■ **Exercise goal**:
Word for word, give again the line holding "Caption: which is" and each line after it to the end of the listing below.

■ **Provided data**:
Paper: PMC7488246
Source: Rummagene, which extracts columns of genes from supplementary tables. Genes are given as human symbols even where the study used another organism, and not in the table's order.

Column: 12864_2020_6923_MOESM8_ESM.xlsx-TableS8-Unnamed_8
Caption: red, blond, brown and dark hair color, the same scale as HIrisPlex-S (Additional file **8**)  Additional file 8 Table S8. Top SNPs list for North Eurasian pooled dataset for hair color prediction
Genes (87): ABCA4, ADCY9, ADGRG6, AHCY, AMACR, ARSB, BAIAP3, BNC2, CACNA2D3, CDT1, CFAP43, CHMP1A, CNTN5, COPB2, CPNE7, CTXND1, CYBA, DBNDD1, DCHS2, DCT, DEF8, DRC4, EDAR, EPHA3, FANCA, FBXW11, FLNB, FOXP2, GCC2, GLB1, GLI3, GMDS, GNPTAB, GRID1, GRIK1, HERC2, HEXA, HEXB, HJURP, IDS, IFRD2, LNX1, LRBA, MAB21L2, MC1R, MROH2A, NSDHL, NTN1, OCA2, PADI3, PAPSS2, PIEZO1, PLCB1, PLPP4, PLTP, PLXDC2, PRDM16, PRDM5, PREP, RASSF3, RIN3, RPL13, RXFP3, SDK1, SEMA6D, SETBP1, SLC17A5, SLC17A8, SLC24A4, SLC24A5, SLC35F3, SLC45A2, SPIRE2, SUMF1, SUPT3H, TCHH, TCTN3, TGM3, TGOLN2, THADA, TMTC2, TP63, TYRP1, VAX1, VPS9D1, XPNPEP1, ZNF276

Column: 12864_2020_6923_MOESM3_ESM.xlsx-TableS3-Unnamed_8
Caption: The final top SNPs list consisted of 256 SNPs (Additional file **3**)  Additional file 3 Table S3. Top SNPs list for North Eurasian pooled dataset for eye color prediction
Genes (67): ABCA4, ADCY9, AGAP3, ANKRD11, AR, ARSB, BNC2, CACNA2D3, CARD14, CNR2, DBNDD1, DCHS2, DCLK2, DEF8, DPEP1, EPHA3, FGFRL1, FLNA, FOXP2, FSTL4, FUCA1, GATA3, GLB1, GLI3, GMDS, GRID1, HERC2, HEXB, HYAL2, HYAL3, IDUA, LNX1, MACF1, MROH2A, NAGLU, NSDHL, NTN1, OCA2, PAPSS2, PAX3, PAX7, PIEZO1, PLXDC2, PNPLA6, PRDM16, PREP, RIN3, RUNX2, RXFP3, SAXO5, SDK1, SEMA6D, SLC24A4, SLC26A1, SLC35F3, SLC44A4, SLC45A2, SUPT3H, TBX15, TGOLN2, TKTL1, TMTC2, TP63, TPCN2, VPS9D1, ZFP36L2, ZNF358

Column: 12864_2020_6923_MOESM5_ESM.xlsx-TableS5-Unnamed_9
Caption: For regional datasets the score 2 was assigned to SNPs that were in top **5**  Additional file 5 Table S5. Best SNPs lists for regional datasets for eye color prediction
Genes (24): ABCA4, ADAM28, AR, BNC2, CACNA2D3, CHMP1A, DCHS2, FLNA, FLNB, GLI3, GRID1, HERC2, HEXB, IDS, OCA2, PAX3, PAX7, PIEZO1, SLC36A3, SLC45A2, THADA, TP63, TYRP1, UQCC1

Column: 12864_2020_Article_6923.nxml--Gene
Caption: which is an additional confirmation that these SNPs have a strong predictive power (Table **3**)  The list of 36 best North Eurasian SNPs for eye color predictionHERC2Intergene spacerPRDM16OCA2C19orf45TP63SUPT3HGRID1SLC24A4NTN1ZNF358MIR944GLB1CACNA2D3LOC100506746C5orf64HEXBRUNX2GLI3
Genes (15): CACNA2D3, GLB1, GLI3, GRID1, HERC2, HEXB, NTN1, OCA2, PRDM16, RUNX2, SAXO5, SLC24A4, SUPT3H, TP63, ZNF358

■ **Result of the task**:
Caption: which is an additional confirmation that these SNPs have a strong predictive power (Table **3**)  The list of 36 best North Eurasian SNPs for eye color predictionHERC2Intergene spacerPRDM16OCA2C19orf45TP63SUPT3HGRID1SLC24A4NTN1ZNF358MIR944GLB1CACNA2D3LOC100506746C5orf64HEXBRUNX2GLI3
Genes (15): CACNA2D3, GLB1, GLI3, GRID1, HERC2, HEXB, NTN1, OCA2, PRDM16, RUNX2, SAXO5, SLC24A4, SUPT3H, TP63, ZNF358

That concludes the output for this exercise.